**TASK DESCRIPTION**
Check each line below for the word "Column". Then give only how many lines have it.

**AVAILABLE RECORDS**

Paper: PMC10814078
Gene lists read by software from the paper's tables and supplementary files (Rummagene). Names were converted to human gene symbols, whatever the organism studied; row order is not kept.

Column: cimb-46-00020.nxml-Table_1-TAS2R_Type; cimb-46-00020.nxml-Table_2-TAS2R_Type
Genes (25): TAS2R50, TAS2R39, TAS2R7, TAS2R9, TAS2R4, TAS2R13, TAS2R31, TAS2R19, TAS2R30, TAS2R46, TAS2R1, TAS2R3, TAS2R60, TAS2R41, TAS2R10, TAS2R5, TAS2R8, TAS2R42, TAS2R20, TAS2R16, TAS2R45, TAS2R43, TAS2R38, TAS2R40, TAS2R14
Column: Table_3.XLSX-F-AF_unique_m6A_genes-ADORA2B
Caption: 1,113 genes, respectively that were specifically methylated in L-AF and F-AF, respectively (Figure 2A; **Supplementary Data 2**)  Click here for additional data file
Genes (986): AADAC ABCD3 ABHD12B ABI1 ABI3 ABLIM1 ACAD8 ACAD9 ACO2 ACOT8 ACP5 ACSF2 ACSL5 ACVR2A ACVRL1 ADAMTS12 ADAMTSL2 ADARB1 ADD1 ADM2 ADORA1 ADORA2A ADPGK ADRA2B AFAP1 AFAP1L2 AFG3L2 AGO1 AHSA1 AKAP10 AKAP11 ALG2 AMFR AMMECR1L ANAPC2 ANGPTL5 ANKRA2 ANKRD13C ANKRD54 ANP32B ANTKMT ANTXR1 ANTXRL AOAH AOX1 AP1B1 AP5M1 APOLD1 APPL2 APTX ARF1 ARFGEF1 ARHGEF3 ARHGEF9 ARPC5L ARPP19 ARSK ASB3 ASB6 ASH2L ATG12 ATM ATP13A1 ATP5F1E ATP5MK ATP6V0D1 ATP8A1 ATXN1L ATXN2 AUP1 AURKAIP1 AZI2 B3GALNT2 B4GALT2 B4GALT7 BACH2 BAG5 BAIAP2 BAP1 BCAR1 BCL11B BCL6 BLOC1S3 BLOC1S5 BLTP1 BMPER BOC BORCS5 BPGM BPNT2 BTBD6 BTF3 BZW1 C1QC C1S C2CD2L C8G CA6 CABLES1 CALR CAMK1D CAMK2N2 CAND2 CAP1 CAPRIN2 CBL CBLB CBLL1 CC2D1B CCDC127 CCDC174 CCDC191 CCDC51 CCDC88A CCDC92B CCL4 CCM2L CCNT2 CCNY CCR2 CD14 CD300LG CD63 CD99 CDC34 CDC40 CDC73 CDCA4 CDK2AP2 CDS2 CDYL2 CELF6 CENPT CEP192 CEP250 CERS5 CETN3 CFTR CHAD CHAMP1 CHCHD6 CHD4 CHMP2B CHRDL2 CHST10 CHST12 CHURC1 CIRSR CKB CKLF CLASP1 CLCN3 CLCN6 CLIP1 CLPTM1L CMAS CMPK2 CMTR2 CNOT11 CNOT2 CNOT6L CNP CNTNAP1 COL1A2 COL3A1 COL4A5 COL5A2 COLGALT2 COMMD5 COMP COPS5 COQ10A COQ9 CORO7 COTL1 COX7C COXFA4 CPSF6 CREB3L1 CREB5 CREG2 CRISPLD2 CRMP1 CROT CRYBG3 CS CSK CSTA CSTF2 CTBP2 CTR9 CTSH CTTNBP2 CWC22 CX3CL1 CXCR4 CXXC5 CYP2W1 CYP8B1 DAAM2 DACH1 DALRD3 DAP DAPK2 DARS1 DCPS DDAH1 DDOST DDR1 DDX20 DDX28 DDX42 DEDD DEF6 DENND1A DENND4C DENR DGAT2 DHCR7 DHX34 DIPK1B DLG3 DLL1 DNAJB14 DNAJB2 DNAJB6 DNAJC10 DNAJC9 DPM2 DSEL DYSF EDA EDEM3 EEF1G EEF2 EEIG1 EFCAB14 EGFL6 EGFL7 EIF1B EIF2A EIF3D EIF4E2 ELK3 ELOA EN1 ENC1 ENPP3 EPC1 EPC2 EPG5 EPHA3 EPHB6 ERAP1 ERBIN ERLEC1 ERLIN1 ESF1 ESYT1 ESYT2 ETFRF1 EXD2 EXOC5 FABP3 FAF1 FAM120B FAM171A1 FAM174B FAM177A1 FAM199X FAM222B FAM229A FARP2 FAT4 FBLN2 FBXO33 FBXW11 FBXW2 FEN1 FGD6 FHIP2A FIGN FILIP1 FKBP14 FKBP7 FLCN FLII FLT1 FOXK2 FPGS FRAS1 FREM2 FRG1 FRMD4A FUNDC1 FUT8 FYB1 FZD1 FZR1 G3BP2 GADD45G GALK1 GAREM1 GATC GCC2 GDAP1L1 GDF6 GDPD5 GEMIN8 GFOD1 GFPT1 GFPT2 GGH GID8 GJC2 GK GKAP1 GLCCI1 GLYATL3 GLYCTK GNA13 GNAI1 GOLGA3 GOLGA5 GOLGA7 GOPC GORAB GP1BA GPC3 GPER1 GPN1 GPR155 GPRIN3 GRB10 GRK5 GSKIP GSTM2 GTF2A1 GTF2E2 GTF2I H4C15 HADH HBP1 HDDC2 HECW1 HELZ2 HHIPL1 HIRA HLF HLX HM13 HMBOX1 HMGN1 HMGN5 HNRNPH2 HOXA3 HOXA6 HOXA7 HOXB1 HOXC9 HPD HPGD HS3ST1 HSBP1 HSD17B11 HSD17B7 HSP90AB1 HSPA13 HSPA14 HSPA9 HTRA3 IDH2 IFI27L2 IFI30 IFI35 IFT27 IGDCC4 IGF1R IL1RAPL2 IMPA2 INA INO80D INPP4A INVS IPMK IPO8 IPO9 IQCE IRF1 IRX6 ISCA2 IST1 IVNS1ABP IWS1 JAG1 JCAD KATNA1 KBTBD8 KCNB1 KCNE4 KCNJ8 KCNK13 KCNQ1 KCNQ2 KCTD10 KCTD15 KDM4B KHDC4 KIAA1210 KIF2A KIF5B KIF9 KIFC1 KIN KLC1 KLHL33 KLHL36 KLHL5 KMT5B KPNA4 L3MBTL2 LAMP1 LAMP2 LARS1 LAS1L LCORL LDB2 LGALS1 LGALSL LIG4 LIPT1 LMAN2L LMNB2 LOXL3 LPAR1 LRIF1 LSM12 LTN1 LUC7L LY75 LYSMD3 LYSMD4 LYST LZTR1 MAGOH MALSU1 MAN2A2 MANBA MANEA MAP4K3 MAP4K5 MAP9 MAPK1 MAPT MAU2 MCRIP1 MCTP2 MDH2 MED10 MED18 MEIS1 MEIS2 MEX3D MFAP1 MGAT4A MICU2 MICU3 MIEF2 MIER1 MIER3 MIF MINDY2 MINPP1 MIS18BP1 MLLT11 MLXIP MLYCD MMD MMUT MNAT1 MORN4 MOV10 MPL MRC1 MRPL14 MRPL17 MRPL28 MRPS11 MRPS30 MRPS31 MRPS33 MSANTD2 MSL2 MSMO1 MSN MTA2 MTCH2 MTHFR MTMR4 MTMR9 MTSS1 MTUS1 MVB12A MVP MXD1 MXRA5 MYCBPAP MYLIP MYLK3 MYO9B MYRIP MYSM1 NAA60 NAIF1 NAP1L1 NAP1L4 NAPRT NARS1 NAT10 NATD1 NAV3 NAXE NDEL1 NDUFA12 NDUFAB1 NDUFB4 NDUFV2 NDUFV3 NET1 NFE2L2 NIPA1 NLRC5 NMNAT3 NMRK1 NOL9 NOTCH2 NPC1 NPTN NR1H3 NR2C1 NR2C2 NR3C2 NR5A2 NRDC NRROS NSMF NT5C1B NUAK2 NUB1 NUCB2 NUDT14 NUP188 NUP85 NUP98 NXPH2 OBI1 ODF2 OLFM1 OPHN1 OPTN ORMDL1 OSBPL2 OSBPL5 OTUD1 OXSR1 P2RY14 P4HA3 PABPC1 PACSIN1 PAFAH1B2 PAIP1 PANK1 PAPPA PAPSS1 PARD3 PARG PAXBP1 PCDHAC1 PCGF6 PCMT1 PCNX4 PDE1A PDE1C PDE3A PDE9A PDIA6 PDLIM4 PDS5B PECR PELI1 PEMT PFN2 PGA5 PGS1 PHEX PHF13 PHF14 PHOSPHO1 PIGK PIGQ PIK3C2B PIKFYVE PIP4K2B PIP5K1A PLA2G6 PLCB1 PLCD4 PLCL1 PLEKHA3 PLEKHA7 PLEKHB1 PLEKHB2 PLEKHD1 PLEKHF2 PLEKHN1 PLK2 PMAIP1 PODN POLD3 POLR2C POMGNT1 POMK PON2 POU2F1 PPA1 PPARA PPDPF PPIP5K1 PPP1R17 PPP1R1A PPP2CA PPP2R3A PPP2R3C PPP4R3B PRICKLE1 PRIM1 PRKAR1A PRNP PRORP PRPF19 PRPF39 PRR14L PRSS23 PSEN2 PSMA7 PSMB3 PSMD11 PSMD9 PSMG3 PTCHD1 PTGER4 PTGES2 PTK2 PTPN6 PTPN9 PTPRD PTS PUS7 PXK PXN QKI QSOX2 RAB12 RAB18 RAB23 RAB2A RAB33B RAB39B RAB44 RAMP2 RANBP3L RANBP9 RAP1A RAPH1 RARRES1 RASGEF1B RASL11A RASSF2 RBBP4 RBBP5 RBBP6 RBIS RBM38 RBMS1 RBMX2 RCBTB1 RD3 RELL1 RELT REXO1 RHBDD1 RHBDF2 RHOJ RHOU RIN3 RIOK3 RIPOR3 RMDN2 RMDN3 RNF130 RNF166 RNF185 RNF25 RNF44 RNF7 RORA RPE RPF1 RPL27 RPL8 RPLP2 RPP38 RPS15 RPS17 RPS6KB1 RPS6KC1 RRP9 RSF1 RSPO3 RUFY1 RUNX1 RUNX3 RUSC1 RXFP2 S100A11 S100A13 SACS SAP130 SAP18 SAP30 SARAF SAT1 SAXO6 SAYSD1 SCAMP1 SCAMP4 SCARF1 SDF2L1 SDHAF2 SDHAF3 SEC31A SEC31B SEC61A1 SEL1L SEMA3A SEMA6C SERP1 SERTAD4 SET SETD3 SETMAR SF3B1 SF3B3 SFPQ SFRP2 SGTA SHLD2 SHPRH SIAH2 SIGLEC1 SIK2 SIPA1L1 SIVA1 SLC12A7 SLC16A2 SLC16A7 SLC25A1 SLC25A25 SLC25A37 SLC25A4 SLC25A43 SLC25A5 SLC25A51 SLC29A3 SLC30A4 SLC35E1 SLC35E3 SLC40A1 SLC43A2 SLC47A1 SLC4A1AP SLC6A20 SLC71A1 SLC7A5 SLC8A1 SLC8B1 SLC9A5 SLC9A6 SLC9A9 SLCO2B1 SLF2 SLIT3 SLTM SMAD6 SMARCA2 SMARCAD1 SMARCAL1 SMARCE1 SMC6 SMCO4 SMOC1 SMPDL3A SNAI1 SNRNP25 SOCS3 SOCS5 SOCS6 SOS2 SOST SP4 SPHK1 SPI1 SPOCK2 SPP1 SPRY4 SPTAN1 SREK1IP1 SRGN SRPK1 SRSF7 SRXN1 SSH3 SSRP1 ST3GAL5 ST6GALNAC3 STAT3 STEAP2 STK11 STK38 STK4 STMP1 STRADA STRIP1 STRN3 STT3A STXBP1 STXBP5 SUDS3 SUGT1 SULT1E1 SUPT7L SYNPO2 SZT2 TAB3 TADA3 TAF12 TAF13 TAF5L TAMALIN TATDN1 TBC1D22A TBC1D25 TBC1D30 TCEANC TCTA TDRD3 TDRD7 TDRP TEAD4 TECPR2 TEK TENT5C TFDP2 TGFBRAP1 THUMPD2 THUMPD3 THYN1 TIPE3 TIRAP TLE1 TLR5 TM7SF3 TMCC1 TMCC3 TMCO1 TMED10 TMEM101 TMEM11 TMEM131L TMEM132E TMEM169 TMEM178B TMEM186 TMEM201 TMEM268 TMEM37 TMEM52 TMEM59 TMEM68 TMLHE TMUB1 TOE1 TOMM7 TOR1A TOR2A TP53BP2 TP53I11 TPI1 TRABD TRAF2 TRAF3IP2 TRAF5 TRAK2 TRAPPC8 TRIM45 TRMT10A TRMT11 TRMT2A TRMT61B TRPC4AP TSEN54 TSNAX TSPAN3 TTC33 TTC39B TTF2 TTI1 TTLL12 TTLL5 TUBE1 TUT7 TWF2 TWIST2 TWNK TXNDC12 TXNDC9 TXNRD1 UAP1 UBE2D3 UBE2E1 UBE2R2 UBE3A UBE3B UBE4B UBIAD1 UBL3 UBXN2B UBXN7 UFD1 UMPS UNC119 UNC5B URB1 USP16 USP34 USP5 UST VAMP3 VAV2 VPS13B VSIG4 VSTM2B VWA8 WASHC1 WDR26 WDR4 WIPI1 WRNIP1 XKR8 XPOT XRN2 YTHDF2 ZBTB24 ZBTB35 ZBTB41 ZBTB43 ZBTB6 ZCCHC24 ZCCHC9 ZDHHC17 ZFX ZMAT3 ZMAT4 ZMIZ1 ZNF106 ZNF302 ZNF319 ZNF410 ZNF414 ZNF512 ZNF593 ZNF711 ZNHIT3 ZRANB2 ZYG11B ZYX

**TASK ANSWER**
2